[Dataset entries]
Gene set: MEAF6
Species: Homo sapiens
Database: Enrichr library BioPlex 2017
Set type: proteins that physically interact with the named protein or belong to its complex
Resource: http://bioplex.hms.harvard.edu/

Genes (40):
BRD8, BRPF1, BRPF3, DAPK3, DMAP1, EP400, EPC1, EPC2, FOXR1, FOXR2, H2BC1, ING3, ING4, ING5, JADE1, JADE2, JADE3, JAZF1, KAT5, KAT6A, KAT6B, KAT7, KBTBD6, KIF23, KPNA6,
MAGEA1, MBTD1, MORF4L1, MORF4L2, MRGBP, MYCL, PLAC1, RUVBL1, RUVBL2, SESTD1, TPD52, TRRAP, USP7, VPS72, YEATS4
Organism: Homo sapiens
Source: miEAA, GO Annotations indirect mature

microRNAs (9):
- hsa-miR-374a-5p
- hsa-miR-455-3p
- hsa-let-7b-5p
- hsa-miR-215-5p
- hsa-miR-155-5p
- hsa-miR-484
- hsa-miR-191-5p
- hsa-miR-192-5p
- hsa-miR-26b-5p

microRNA set: 4-alpha-glucanotransferase activity (GO:0004134)
Organism: Homo sapiens
Source: Gene Ontology annotations
Aspect: biological process
Evidence codes: IDA direct assay; ISS sequence or structural similarity

Genes annotated directly (1):
- DDI2 (DDI proteasomal shuttling factor 2): acts upstream of, IDA (has input uridine; has input guanosine; occurs in hepatocyte) PMID:22492015; ISS (has target start location external side of plasma membrane; has end location cytoplasmic side of plasma membrane; has input cytidine; occurs in intestine; has target start location external side of plasma membrane)

GO term: negative regulation of nucleoside transport
Any process that stops, prevents, or reduces the frequency, rate or extent of the directed movement of a nucleoside into, out of or within a cell, or between cells, by means of some agent such as a transporter or pore.
Identifier: GO:0032243
Synonyms: down regulation of nucleoside transport; down-regulation of nucleoside transport; downregulation of nucleoside transport
Parent terms: is a negative regulation of nucleobase-containing compound transport; is a regulation of nucleoside transport
Regulates: negatively regulates nucleoside transport
Organism: Homo sapiens
Source: ChIP-Atlas target genes
Method: ChIP-seq peaks within 1 kb of the transcription start site, averaged over public experiments; at most 1,000 genes are listed

Genes ranked by mean peak score (108):
- WDR74 (WD repeat domain 74)
- C12orf57 (chromosome 12 open reading frame 57)
- DNAJB4 (DnaJ heat shock protein family (Hsp40) member B4)
- H4C11 (H4 clustered histone 11)
- NPAS4 (neuronal PAS domain protein 4)
- POLDIP3 (DNA polymerase delta interacting protein 3)
- ZC3H10 (zinc finger CCCH-type containing 10)
- H2BC5 (H2B clustered histone 5)
- H1-4 (H1.4 linker histone, cluster member)
- H2BC4 (H2B clustered histone 4)
- H2AC6 (H2A clustered histone 6)
- H4C8 (H4 clustered histone 8)
- H1-2 (H1.2 linker histone, cluster member)
- SIRT4 (sirtuin 4)
- H4C5 (H4 clustered histone 5)
- H4C16 (H4 histone 16)
- H2BC8 (H2B clustered histone 8)
- H2AC8 (H2A clustered histone 8)
- H2BC11 (H2B clustered histone 11)
- H2AC11 (H2A clustered histone 11)
- H3C13 (H3 clustered histone 13)
- H2BC18 (H2B clustered histone 18)
- NAT10 (N-acetyltransferase 10)
- H4C6 (H4 clustered histone 6)
- H3C2 (H3 clustered histone 2)
- PDE4A (phosphodiesterase 4A)
- MSH4 (mutS homolog 4)
- H2AC16 (H2A clustered histone 16)
- H1-5 (H1.5 linker histone, cluster member)
- CD68 (CD68 molecule)
- GSTA4 (glutathione S-transferase alpha 4)
- H4C12 (H4 clustered histone 12)
- KRABD2 (KRAB domain containing 2)
- B3GALT4 (beta-1,3-galactosyltransferase 4)
- DNAJB14 (DnaJ heat shock protein family (Hsp40) member B14)
- SACK1E (scaffolding CK1 anchoring protein E)
- C18orf32 (chromosome 18 open reading frame 32)
- SNAPC5 (small nuclear RNA activating complex polypeptide 5)
- H3C15 (H3 clustered histone 15)
- H3C14 (H3 clustered histone 14)
- H2AC19 (H2A clustered histone 19)
- H2AC18 (H2A clustered histone 18)
- SCAMP3 (secretory carrier membrane protein 3)
- H4C9 (H4 clustered histone 9)
- CCDC97 (coiled-coil domain containing 97)
- H2BC12 (H2B clustered histone 12)
- H2AC12 (H2A clustered histone 12)
- PEX39 (peroxisomal biogenesis factor 39)
- DVL2 (dishevelled segment polarity protein 2)
- POU2F3 (POU class 2 homeobox 3)
- HTR5A (5-hydroxytryptamine receptor 5A)
- SUMF2 (sulfatase modifying factor 2)
- H2BC15 (H2B clustered histone 15)
- H2AC15 (H2A clustered histone 15)
- H3C11 (H3 clustered histone 11)
- H4C2 (H4 clustered histone 2)
- RAD23A (RAD23 nucleotide excision repair protein A)
- H1-3 (H1.3 linker histone, cluster member)
- H4C3 (H4 clustered histone 3)
- SCRIB (scribble planar cell polarity protein)
- H3C6 (H3 clustered histone 6)
- VEZF1 (vascular endothelial zinc finger 1)
- H4C4 (H4 clustered histone 4)
- POLG2 (DNA polymerase gamma 2, accessory subunit)
- SCFD1 (sec1 family domain containing 1)
- SETD5 (SET domain containing 5)
- TAF1D (TATA-box binding protein associated factor, RNA polymerase I subunit D)
- BKGD (beta-keto-L-gulonate decarboxylase)
- RNF225 (ring finger protein 225)
- H3C8 (H3 clustered histone 8)
- DAPK3 (death associated protein kinase 3)
- RPL36A-HNRNPH2 (RPL36A-HNRNPH2 readthrough)
- RPL36A (ribosomal protein L36a)
- BTK (Bruton tyrosine kinase)
- H2AC14 (H2A clustered histone 14)
- CHMP2A (charged multivesicular body protein 2A)
- H2BC21 (H2B clustered histone 21)
- H2AC20 (H2A clustered histone 20)
- H3C7 (H3 clustered histone 7)
- TTI2 (TELO2 interacting protein 2)
- RPF1 (ribosome production factor 1 homolog)
- H2BC9 (H2B clustered histone 9)
- ZNF34 (zinc finger protein 34)
- H4C13 (H4 clustered histone 13)
- CLPB (ClpB family mitochondrial disaggregase)
- BCLAF1 (BCL2 associated transcription factor 1)
- KDM4A (lysine demethylase 4A)
- MPV17 (mitochondrial inner membrane protein MPV17)
- CAP1 (cyclase associated actin cytoskeleton regulatory protein 1)
- CSKMT (citrate synthase lysine methyltransferase)
- C11orf98 (chromosome 11 open reading frame 98)
- SMN2 (survival of motor neuron 2, centromeric)
- SMN1 (survival of motor neuron 1, telomeric)
- MYL6 (myosin light chain 6)
- CPLX2 (complexin 2)
- ZBTB9 (zinc finger and BTB domain containing 9)
- CIRBP (cold inducible RNA binding protein)
- MPND (MPN domain containing)
- RPL41 (ribosomal protein L41)
- FAM53C (family with sequence similarity 53 member C)
- CDC25C (cell division cycle 25C)
- SYNRG (synergin gamma)
- POLD1 (DNA polymerase delta 1, catalytic subunit)
- TMEM230 (transmembrane protein 230)
- ABCF3 (ATP binding cassette subfamily F member 3)
- TLCD1 (TLC domain containing 1)
- AMOTL2 (angiomotin like 2)
- NRAS (NRAS proto-oncogene, GTPase)

Factor: ZNF425 (zinc finger protein 425)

Work request -> Whatever appears in the data above should be set down again exactly.

Answer to this task ->
Gene set: MEAF6
Species: Homo sapiens
Database: Enrichr library BioPlex 2017
Set type: proteins that physically interact with the named protein or belong to its complex
Resource: http://bioplex.hms.harvard.edu/

Genes (40):
BRD8, BRPF1, BRPF3, DAPK3, DMAP1, EP400, EPC1, EPC2, FOXR1, FOXR2, H2BC1, ING3, ING4, ING5, JADE1, JADE2, JADE3, JAZF1, KAT5, KAT6A, KAT6B, KAT7, KBTBD6, KIF23, KPNA6,
MAGEA1, MBTD1, MORF4L1, MORF4L2, MRGBP, MYCL, PLAC1, RUVBL1, RUVBL2, SESTD1, TPD52, TRRAP, USP7, VPS72, YEATS4
Organism: Homo sapiens
Source: miEAA, GO Annotations indirect mature

microRNAs (9):
- hsa-miR-374a-5p
- hsa-miR-455-3p
- hsa-let-7b-5p
- hsa-miR-215-5p
- hsa-miR-155-5p
- hsa-miR-484
- hsa-miR-191-5p
- hsa-miR-192-5p
- hsa-miR-26b-5p

microRNA set: 4-alpha-glucanotransferase activity (GO:0004134)
Organism: Homo sapiens
Source: Gene Ontology annotations
Aspect: biological process
Evidence codes: IDA direct assay; ISS sequence or structural similarity

Genes annotated directly (1):
- DDI2 (DDI proteasomal shuttling factor 2): acts upstream of, IDA (has input uridine; has input guanosine; occurs in hepatocyte) PMID:22492015; ISS (has target start location external side of plasma membrane; has end location cytoplasmic side of plasma membrane; has input cytidine; occurs in intestine; has target start location external side of plasma membrane)

GO term: negative regulation of nucleoside transport
Any process that stops, prevents, or reduces the frequency, rate or extent of the directed movement of a nucleoside into, out of or within a cell, or between cells, by means of some agent such as a transporter or pore.
Identifier: GO:0032243
Synonyms: down regulation of nucleoside transport; down-regulation of nucleoside transport; downregulation of nucleoside transport
Parent terms: is a negative regulation of nucleobase-containing compound transport; is a regulation of nucleoside transport
Regulates: negatively regulates nucleoside transport
Organism: Homo sapiens
Source: ChIP-Atlas target genes
Method: ChIP-seq peaks within 1 kb of the transcription start site, averaged over public experiments; at most 1,000 genes are listed

Genes ranked by mean peak score (108):
- WDR74 (WD repeat domain 74)
- C12orf57 (chromosome 12 open reading frame 57)
- DNAJB4 (DnaJ heat shock protein family (Hsp40) member B4)
- H4C11 (H4 clustered histone 11)
- NPAS4 (neuronal PAS domain protein 4)
- POLDIP3 (DNA polymerase delta interacting protein 3)
- ZC3H10 (zinc finger CCCH-type containing 10)
- H2BC5 (H2B clustered histone 5)
- H1-4 (H1.4 linker histone, cluster member)
- H2BC4 (H2B clustered histone 4)
- H2AC6 (H2A clustered histone 6)
- H4C8 (H4 clustered histone 8)
- H1-2 (H1.2 linker histone, cluster member)
- SIRT4 (sirtuin 4)
- H4C5 (H4 clustered histone 5)
- H4C16 (H4 histone 16)
- H2BC8 (H2B clustered histone 8)
- H2AC8 (H2A clustered histone 8)
- H2BC11 (H2B clustered histone 11)
- H2AC11 (H2A clustered histone 11)
- H3C13 (H3 clustered histone 13)
- H2BC18 (H2B clustered histone 18)
- NAT10 (N-acetyltransferase 10)
- H4C6 (H4 clustered histone 6)
- H3C2 (H3 clustered histone 2)
- PDE4A (phosphodiesterase 4A)
- MSH4 (mutS homolog 4)
- H2AC16 (H2A clustered histone 16)
- H1-5 (H1.5 linker histone, cluster member)
- CD68 (CD68 molecule)
- GSTA4 (glutathione S-transferase alpha 4)
- H4C12 (H4 clustered histone 12)
- KRABD2 (KRAB domain containing 2)
- B3GALT4 (beta-1,3-galactosyltransferase 4)
- DNAJB14 (DnaJ heat shock protein family (Hsp40) member B14)
- SACK1E (scaffolding CK1 anchoring protein E)
- C18orf32 (chromosome 18 open reading frame 32)
- SNAPC5 (small nuclear RNA activating complex polypeptide 5)
- H3C15 (H3 clustered histone 15)
- H3C14 (H3 clustered histone 14)
- H2AC19 (H2A clustered histone 19)
- H2AC18 (H2A clustered histone 18)
- SCAMP3 (secretory carrier membrane protein 3)
- H4C9 (H4 clustered histone 9)
- CCDC97 (coiled-coil domain containing 97)
- H2BC12 (H2B clustered histone 12)
- H2AC12 (H2A clustered histone 12)
- PEX39 (peroxisomal biogenesis factor 39)
- DVL2 (dishevelled segment polarity protein 2)
- POU2F3 (POU class 2 homeobox 3)
- HTR5A (5-hydroxytryptamine receptor 5A)
- SUMF2 (sulfatase modifying factor 2)
- H2BC15 (H2B clustered histone 15)
- H2AC15 (H2A clustered histone 15)
- H3C11 (H3 clustered histone 11)
- H4C2 (H4 clustered histone 2)
- RAD23A (RAD23 nucleotide excision repair protein A)
- H1-3 (H1.3 linker histone, cluster member)
- H4C3 (H4 clustered histone 3)
- SCRIB (scribble planar cell polarity protein)
- H3C6 (H3 clustered histone 6)
- VEZF1 (vascular endothelial zinc finger 1)
- H4C4 (H4 clustered histone 4)
- POLG2 (DNA polymerase gamma 2, accessory subunit)
- SCFD1 (sec1 family domain containing 1)
- SETD5 (SET domain containing 5)
- TAF1D (TATA-box binding protein associated factor, RNA polymerase I subunit D)
- BKGD (beta-keto-L-gulonate decarboxylase)
- RNF225 (ring finger protein 225)
- H3C8 (H3 clustered histone 8)
- DAPK3 (death associated protein kinase 3)
- RPL36A-HNRNPH2 (RPL36A-HNRNPH2 readthrough)
- RPL36A (ribosomal protein L36a)
- BTK (Bruton tyrosine kinase)
- H2AC14 (H2A clustered histone 14)
- CHMP2A (charged multivesicular body protein 2A)
- H2BC21 (H2B clustered histone 21)
- H2AC20 (H2A clustered histone 20)
- H3C7 (H3 clustered histone 7)
- TTI2 (TELO2 interacting protein 2)
- RPF1 (ribosome production factor 1 homolog)
- H2BC9 (H2B clustered histone 9)
- ZNF34 (zinc finger protein 34)
- H4C13 (H4 clustered histone 13)
- CLPB (ClpB family mitochondrial disaggregase)
- BCLAF1 (BCL2 associated transcription factor 1)
- KDM4A (lysine demethylase 4A)
- MPV17 (mitochondrial inner membrane protein MPV17)
- CAP1 (cyclase associated actin cytoskeleton regulatory protein 1)
- CSKMT (citrate synthase lysine methyltransferase)
- C11orf98 (chromosome 11 open reading frame 98)
- SMN2 (survival of motor neuron 2, centromeric)
- SMN1 (survival of motor neuron 1, telomeric)
- MYL6 (myosin light chain 6)
- CPLX2 (complexin 2)
- ZBTB9 (zinc finger and BTB domain containing 9)
- CIRBP (cold inducible RNA binding protein)
- MPND (MPN domain containing)
- RPL41 (ribosomal protein L41)
- FAM53C (family with sequence similarity 53 member C)
- CDC25C (cell division cycle 25C)
- SYNRG (synergin gamma)
- POLD1 (DNA polymerase delta 1, catalytic subunit)
- TMEM230 (transmembrane protein 230)
- ABCF3 (ATP binding cassette subfamily F member 3)
- TLCD1 (TLC domain containing 1)
- AMOTL2 (angiomotin like 2)
- NRAS (NRAS proto-oncogene, GTPase)

Factor: ZNF425 (zinc finger protein 425)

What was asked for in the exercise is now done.